Recorded data:
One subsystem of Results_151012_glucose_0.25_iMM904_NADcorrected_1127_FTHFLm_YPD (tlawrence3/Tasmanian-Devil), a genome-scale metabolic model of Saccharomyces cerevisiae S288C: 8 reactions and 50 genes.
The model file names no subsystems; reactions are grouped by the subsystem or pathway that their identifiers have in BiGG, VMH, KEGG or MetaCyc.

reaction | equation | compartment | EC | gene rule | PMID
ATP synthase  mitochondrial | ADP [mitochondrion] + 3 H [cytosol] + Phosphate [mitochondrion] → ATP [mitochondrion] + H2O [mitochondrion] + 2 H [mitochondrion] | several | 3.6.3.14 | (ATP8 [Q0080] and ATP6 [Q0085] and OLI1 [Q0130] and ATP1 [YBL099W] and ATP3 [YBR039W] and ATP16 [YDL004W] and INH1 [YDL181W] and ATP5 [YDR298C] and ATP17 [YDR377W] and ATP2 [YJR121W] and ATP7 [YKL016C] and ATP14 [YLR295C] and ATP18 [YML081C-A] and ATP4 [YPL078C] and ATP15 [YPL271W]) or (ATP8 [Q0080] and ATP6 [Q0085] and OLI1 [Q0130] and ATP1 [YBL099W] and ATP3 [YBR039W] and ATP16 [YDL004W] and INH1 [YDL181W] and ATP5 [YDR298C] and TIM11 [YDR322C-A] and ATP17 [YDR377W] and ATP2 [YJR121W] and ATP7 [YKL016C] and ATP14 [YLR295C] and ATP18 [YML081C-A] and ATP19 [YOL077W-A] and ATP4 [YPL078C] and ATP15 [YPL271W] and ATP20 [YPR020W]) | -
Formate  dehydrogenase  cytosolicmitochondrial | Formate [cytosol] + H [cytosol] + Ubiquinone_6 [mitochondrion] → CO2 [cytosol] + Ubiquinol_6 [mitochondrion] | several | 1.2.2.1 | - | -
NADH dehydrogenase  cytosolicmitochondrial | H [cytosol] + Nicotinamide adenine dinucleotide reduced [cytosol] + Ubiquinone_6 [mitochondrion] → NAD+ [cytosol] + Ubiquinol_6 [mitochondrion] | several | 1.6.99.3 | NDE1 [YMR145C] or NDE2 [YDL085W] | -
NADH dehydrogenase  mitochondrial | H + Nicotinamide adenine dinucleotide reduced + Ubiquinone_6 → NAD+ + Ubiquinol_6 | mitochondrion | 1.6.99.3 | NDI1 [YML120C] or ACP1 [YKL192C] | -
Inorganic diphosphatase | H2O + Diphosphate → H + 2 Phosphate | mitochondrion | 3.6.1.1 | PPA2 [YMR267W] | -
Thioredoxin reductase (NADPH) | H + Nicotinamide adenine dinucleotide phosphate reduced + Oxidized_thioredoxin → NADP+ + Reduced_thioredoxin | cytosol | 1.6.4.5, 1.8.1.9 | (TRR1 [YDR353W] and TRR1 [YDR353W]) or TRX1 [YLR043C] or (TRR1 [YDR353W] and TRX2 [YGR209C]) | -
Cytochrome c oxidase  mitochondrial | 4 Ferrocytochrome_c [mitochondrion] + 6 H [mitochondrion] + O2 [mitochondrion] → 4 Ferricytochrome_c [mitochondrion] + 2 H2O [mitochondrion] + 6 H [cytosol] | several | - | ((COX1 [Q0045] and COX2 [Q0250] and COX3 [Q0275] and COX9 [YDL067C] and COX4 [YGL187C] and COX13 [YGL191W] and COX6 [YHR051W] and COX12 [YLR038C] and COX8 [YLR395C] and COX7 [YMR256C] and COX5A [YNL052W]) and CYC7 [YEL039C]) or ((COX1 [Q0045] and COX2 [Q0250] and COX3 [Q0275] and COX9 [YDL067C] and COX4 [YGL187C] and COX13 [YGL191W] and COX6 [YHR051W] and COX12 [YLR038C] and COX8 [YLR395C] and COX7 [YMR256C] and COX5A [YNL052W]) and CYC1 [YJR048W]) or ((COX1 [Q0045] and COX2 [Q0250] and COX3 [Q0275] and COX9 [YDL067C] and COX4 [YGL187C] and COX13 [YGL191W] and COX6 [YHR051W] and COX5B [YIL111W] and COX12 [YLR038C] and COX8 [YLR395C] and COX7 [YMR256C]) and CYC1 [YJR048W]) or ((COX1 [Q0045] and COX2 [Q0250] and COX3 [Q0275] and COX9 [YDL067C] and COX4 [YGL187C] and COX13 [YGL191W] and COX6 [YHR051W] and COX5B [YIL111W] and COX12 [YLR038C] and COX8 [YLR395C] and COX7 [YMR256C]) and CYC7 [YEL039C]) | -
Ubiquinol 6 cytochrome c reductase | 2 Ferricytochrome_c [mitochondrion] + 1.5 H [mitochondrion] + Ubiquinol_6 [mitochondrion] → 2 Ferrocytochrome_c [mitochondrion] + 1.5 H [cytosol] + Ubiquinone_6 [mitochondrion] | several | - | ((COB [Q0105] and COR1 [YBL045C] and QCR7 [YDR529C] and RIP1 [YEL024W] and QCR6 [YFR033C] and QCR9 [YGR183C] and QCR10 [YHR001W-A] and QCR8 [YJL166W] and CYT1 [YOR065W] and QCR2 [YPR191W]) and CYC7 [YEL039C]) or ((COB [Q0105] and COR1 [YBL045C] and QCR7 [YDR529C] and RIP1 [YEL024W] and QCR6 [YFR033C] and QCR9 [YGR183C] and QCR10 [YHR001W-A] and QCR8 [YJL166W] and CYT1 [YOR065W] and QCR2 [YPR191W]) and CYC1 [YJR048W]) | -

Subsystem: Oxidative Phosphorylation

# [ACTIVITY]
The lines from the one holding "Ubiquinol 6 cytochrome" to the final line of the entries, both included, are what should be output, exactly and alone.

# [TASK OUTPUT]
Ubiquinol 6 cytochrome c reductase | 2 Ferricytochrome_c [mitochondrion] + 1.5 H [mitochondrion] + Ubiquinol_6 [mitochondrion] → 2 Ferrocytochrome_c [mitochondrion] + 1.5 H [cytosol] + Ubiquinone_6 [mitochondrion] | several | - | ((COB [Q0105] and COR1 [YBL045C] and QCR7 [YDR529C] and RIP1 [YEL024W] and QCR6 [YFR033C] and QCR9 [YGR183C] and QCR10 [YHR001W-A] and QCR8 [YJL166W] and CYT1 [YOR065W] and QCR2 [YPR191W]) and CYC7 [YEL039C]) or ((COB [Q0105] and COR1 [YBL045C] and QCR7 [YDR529C] and RIP1 [YEL024W] and QCR6 [YFR033C] and QCR9 [YGR183C] and QCR10 [YHR001W-A] and QCR8 [YJL166W] and CYT1 [YOR065W] and QCR2 [YPR191W]) and CYC1 [YJR048W]) | -

Subsystem: Oxidative Phosphorylation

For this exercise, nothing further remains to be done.